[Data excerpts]
alpha-D-Ribose 1,2-cyclic phosphate 5-phosphate <=> D-Ribose 1,5-bisphosphate. alpha-D-Ribose 1,2-cyclic phosphate 5-phosphate + H2O <=> D-Ribose 1,5-bisphosphate (R10205, EC 3.1.4.55). Catalysed by phosphoribosyl 1,2-cyclic phosphate phosphodiesterase: Kim5_CH02265.
D-Ribose 1,5-bisphosphate <=> 5-Phospho-alpha-D-ribose 1-diphosphate. D-Ribose 1,5-bisphosphate + ATP <=> 5-Phospho-alpha-D-ribose 1-diphosphate + ADP (R06836, EC 2.7.4.23). Catalysed by ribose 1,5-bisphosphokinase: phnN (Kim5_CH00172).
(S)-Lactate <=> Lactoyl-CoA. Lactoyl-CoA + Propanoate <=> (S)-Lactate + Propanoyl-CoA (R01449, EC 2.8.3.1). Catalysed by propionate CoA-transferase: Kim5_CH01855.
Pyruvate <=> (R)-Lactate. (R)-Lactate + 2 Ferricytochrome c <=> Pyruvate + 2 Ferrocytochrome c + 2 H+ (R00197, EC 1.1.2.4). Catalysed by D-lactate dehydrogenase (cytochrome): Kim5_CH03012.
Acetyl phosphate <=> Acetate. Acetyl phosphate + H2O <=> Acetate + Orthophosphate (R00317, EC 3.6.1.7). Catalysed by acylphosphatase: acyP (Kim5_CH02501).
Pyruvate <=> Acetyl-CoA. Pyruvate + CoA + NAD+ <=> Acetyl-CoA + CO2 + NADH + H+ (R00209, EC 1.2.1.104). Catalysed by pyruvate dehydrogenase E1 component subunit alpha: pdhA (Kim5_CH02090); pyruvate dehydrogenase E1 component subunit beta: pdhB (Kim5_CH02091); dihydrolipoyl dehydrogenase: lpdA, Kim5_CH04241, lpdV; pyruvate dehydrogenase E2 component (dihydrolipoyllysine-residue acetyltransferase): pdhC (Kim5_CH02092).
Pyruvate <=> L-Cysteine. L-Cysteine + H2O <=> Hydrogen sulfide + Pyruvate + Ammonia (R00782, EC 4.4.1.13). Catalysed by cysteine-S-conjugate beta-lyase: metC.
L-Cystine <=> Thiocysteine. L-Cystine + H2O <=> Pyruvate + Ammonia + Thiocysteine (R02408, EC 4.4.1.13). Catalysed by cysteine-S-conjugate beta-lyase: metC.
L-Cysteate <=> 3-Sulfopyruvate. L-Cysteate + 2-Oxoglutarate <=> 3-Sulfopyruvate + L-Glutamate (R02433, EC 2.6.1.1). Catalysed by aspartate aminotransferase: aatA-1, aatA-2.
Pyruvate <=> D-Alanine. D-Alanine + 2-Oxoglutarate <=> Pyruvate + D-Glutamate (R01148, EC 2.6.1.21). Catalysed by D-alanine transaminase: dat.
D-Alanine <=> D-Alanyl-D-alanine. ATP + 2 D-Alanine <=> ADP + Orthophosphate + D-Alanyl-D-alanine (R01150, EC 6.3.2.4). Catalysed by D-alanine-D-alanine ligase: ddlA (Kim5_CH02592), ddl (Kim5_CH03056).
Pyruvate <=> D-Alanine. D-Amino acid + Pyruvate <=> 2-Oxo acid + D-Alanine (R01344, EC 2.6.1.21). Catalysed by D-alanine transaminase: dat.
Pyruvate <=> Mercaptopyruvate. Mercaptopyruvate + Thioredoxin <=> Hydrogen sulfide + Pyruvate + Thioredoxin disulfide (R03105, EC 2.8.1.2). Catalysed by thiosulfate/3-mercaptopyruvate sulfurtransferase: sseA (Kim5_CH01913).
3-Sulfinylpyruvate <=> 3-Sulfino-L-alanine. 3-Sulfino-L-alanine + 2-Oxoglutarate <=> 3-Sulfinylpyruvate + L-Glutamate (R02619, EC 2.6.1.1). Catalysed by aspartate aminotransferase: aatA-1, aatA-2.
L-Cysteine + [Enzyme]-cysteine <=> [Enzyme]-S-sulfanylcysteine. [Enzyme]-cysteine + L-Cysteine <=> [Enzyme]-S-sulfanylcysteine + L-Alanine (R07460, EC 2.8.1.7). Catalysed by cysteine desulfurase: nifS-1 (Kim5_CH02390), nifS-2 (Kim5_PA00341).
Mercaptopyruvate <=> L-Cysteine. L-Cysteine + 2-Oxoglutarate <=> Mercaptopyruvate + Glutamate (R00896, EC 2.6.1.1). Catalysed by aspartate aminotransferase: aatA-1, aatA-2.
Methylglyoxal <=> Hydroxyacetone. Methylglyoxal + NADH + H+ <=> Hydroxyacetone + NAD+ (R10718, EC 1.1.1.-). Catalysed by methylglyoxal reductase: Kim5_PD00385.
Phosphoenolpyruvate <=> Pyruvate. Nucleoside triphosphate + Pyruvate <=> NDP + Phosphoenolpyruvate (R02320, EC 2.7.1.40). Catalysed by pyruvate kinase: Kim5_CH03885.
Oxaloacetate <=> L-Aspartate. L-Aspartate + H2O + Oxygen <=> Oxaloacetate + Ammonia + Hydrogen peroxide (R00357, EC 1.4.3.16). Catalysed by L-aspartate oxidase: nadB.
Glyoxylate <=> Glycolate. Glycolate + NAD+ <=> Glyoxylate + NADH + H+ (R00717, EC 1.1.1.26). Catalysed by glyoxylate reductase: gyaR-1.
2-Oxoglutarate <=> Succinyl-CoA. 2-Oxoglutarate + CoA + NAD+ <=> Succinyl-CoA + CO2 + NADH + H+ (R08549, EC 1.2.1.105). Catalysed by 2-oxoglutarate dehydrogenase E1 component: sucA; dihydrolipoyl dehydrogenase: lpdA, Kim5_CH04241, lpdV; 2-oxoglutarate dehydrogenase E2 component (dihydrolipoamide succinyltransferase): sucB.
D-Glutamate <=> D-Glutamine. D-Glutamine + H2O <=> D-Glutamate + Ammonia (R01579, EC 3.5.1.2). Catalysed by glutaminase: glsA; phosphoribosylformylglycinamidine synthase subunit PurQ / glutaminase: purQ.
Long-chain acyl-[acyl-carrier protein] <=> 5'-Methylthioadenosine. Acyl-[acyl-carrier protein] + S-Adenosyl-L-methionine <=> Acyl-carrier protein + 5'-Methylthioadenosine + N-Acyl-L-homoserine lactone (R08940, EC 2.3.1.184). Catalysed by acyl homoserine lactone synthase: raiI-1 (Kim5_CH03137); acyl homoserine lactone synthase: raiI-2 (Kim5_PC00448).
Succinate semialdehyde <=> 2,4-Dihydroxyhept-2-enedioate. Succinate semialdehyde + Pyruvate <=> 2,4-Dihydroxyhept-2-enedioate (R01647, EC 4.1.2.52). Catalysed by 4-hydroxy-2-oxoheptanedioate aldolase: hpcH (Kim5_CH02047), Kim5_PB00295.
2-Hydroxy-6-oxoocta-2,4,7-trienoate <=> 3-Vinylcatechol. 3-Vinylcatechol + Oxygen <=> 2-Hydroxy-6-oxoocta-2,4,7-trienoate (R05404, EC 1.13.11.2). Catalysed by catechol 2,3-dioxygenase: Kim5_CH02340; catechol 2,3-dioxygenase: Kim5_CH01385.
2-Methylpropanoyl-CoA <=> 2-Methylprop-2-enoyl-CoA. 2-Methylpropanoyl-CoA + Acceptor <=> 2-Methylprop-2-enoyl-CoA + Reduced acceptor (R02661, EC 1.3.8.1, 1.3.8.7). Catalysed by butyryl-CoA dehydrogenase: Kim5_PD00069; acyl-CoA dehydrogenase: Kim5_CH04409, Kim5_PD00535.
2-Methylprop-2-enoyl-CoA <=> (S)-3-Hydroxyisobutyryl-CoA. 2-Methylprop-2-enoyl-CoA + H2O <=> (S)-3-Hydroxyisobutyryl-CoA (R04224, EC 4.2.1.17). Catalysed by enoyl-CoA hydratase: fadB; 3-hydroxyacyl-CoA dehydrogenase / enoyl-CoA hydratase / 3-hydroxybutyryl-CoA epimerase: fadJ.
(S)-3-Hydroxyisobutyrate <=> (S)-Methylmalonate semialdehyde. (S)-3-Hydroxyisobutyrate + NAD+ <=> (S)-Methylmalonate semialdehyde + NADH + H+ (R05066, EC 1.1.1.31). Catalysed by 3-hydroxyisobutyrate dehydrogenase: Kim5_CH02561, Kim5_PA00154, mmsB (Kim5_PB00262).
117. Glycerophoglycerol transport via diffusion (extracellular to periplasm)
   Glycerophosphoglycerol [extracellular space] <-> Glycerophosphoglycerol [periplasm]
   Genes: k141_114_60 or k141_149_22 or k141_15_21 or k141_47_41 or k141_88_2
   MetaNetX MNXR99886

118. Glycero-3-phospho-1-inositol transport via diffusion (extracellular to periplasm)
   Sn-Glycero-3-phospho-1-inositol [extracellular space] <-> Sn-Glycero-3-phospho-1-inositol [periplasm]
   Genes: k141_114_60 or k141_149_22 or k141_15_21 or k141_47_41 or k141_88_2
   Rhea 32915, 32916; MetaNetX MNXR99888

119. Glycerophosphserine transport via diffusion (extracellular to periplasm)
   Glycerophosphoserine [extracellular space] <-> Glycerophosphoserine [periplasm]
   Genes: k141_114_60 or k141_149_22 or k141_15_21 or k141_47_41 or k141_88_2
   MetaNetX MNXR99893

120. Glucose 6-phosphate transport via diffusion (extracellular to periplasm)
   D-Glucose 6-phosphate [extracellular space] <-> D-Glucose 6-phosphate [periplasm]
   Genes: k141_114_60 or k141_149_22 or k141_15_21 or k141_47_41 or k141_88_2
   MetaNetX MNXR99915

121. D-galactose 1-phosphate transport via diffusion (extracellular to periplasm)
   Alpha-D-Galactose 1-phosphate [extracellular space] <-> Alpha-D-Galactose 1-phosphate [periplasm]
   Genes: k141_114_60 or k141_149_22 or k141_15_21 or k141_47_41 or k141_88_2
   MetaNetX MNXR99923

122. D Galactosamine transport transport via diffusion extracellular to periplasm
   D Galactosamine C6H13NO5 [extracellular space] <-> D Galactosamine C6H13NO5 [periplasm]
   Genes: k141_114_60 or k141_149_22 or k141_15_21 or k141_47_41
   MetaNetX MNXR99933

123. Beta D-galactose transport via diffusion (extracellular to periplasm)
   Beta D-Galactose [extracellular space] <-> Beta D-Galactose [periplasm]
   Genes: k141_114_60 or k141_149_22 or k141_15_21 or k141_47_41 or k141_88_2
   MetaNetX MNXR99953

124. L-galactonate transport via diffusion (extracellular to periplasm)
   L-Galactonate [extracellular space] <-> L-Galactonate [periplasm]
   Genes: k141_114_60 or k141_149_22 or k141_15_21 or k141_47_41 or k141_88_2
   MetaNetX MNXR99959

125. D-galactonate transport via diffusion (extracellular to periplasm)
   D-Galactonate [extracellular space] <-> D-Galactonate [periplasm]
   Genes: k141_114_60 or k141_149_22 or k141_15_21 or k141_47_41 or k141_88_2
   MetaNetX MNXR99961

126. D-galactarte transport via diffusion (extracellular to periplasm)
   D-Galactarate [extracellular space] <-> D-Galactarate [periplasm]
   Genes: k141_114_60 or k141_149_22 or k141_15_21 or k141_47_41 or k141_88_2
   Rhea 28478, 28479; MetaNetX MNXR99963

127. Galactitol transport via diffusion (extracellular to periplasm)
   Galactitol [extracellular space] <-> Galactitol [periplasm]
   Genes: k141_114_60 or k141_149_22 or k141_15_21 or k141_47_41 or k141_88_2
   Rhea 33143, 33144; MetaNetX MNXR100019

128. D-galacturonate transport via diffusion (extracellular to periplasm)
   D-Galacturonate [extracellular space] <-> D-Galacturonate [periplasm]
   Genes: k141_114_60 or k141_149_22 or k141_15_21 or k141_47_41 or k141_88_2
   MetaNetX MNXR100021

• Prompt: Would you please repeat exactly the lines above, starting at the line with "122. D Galactosamine" and stopping at the line with "Galactitol [extracellular space]", both included?

• Output:
122. D Galactosamine transport transport via diffusion extracellular to periplasm
   D Galactosamine C6H13NO5 [extracellular space] <-> D Galactosamine C6H13NO5 [periplasm]
   Genes: k141_114_60 or k141_149_22 or k141_15_21 or k141_47_41
   MetaNetX MNXR99933

123. Beta D-galactose transport via diffusion (extracellular to periplasm)
   Beta D-Galactose [extracellular space] <-> Beta D-Galactose [periplasm]
   Genes: k141_114_60 or k141_149_22 or k141_15_21 or k141_47_41 or k141_88_2
   MetaNetX MNXR99953

124. L-galactonate transport via diffusion (extracellular to periplasm)
   L-Galactonate [extracellular space] <-> L-Galactonate [periplasm]
   Genes: k141_114_60 or k141_149_22 or k141_15_21 or k141_47_41 or k141_88_2
   MetaNetX MNXR99959

125. D-galactonate transport via diffusion (extracellular to periplasm)
   D-Galactonate [extracellular space] <-> D-Galactonate [periplasm]
   Genes: k141_114_60 or k141_149_22 or k141_15_21 or k141_47_41 or k141_88_2
   MetaNetX MNXR99961

126. D-galactarte transport via diffusion (extracellular to periplasm)
   D-Galactarate [extracellular space] <-> D-Galactarate [periplasm]
   Genes: k141_114_60 or k141_149_22 or k141_15_21 or k141_47_41 or k141_88_2
   Rhea 28478, 28479; MetaNetX MNXR99963

127. Galactitol transport via diffusion (extracellular to periplasm)
   Galactitol [extracellular space] <-> Galactitol [periplasm]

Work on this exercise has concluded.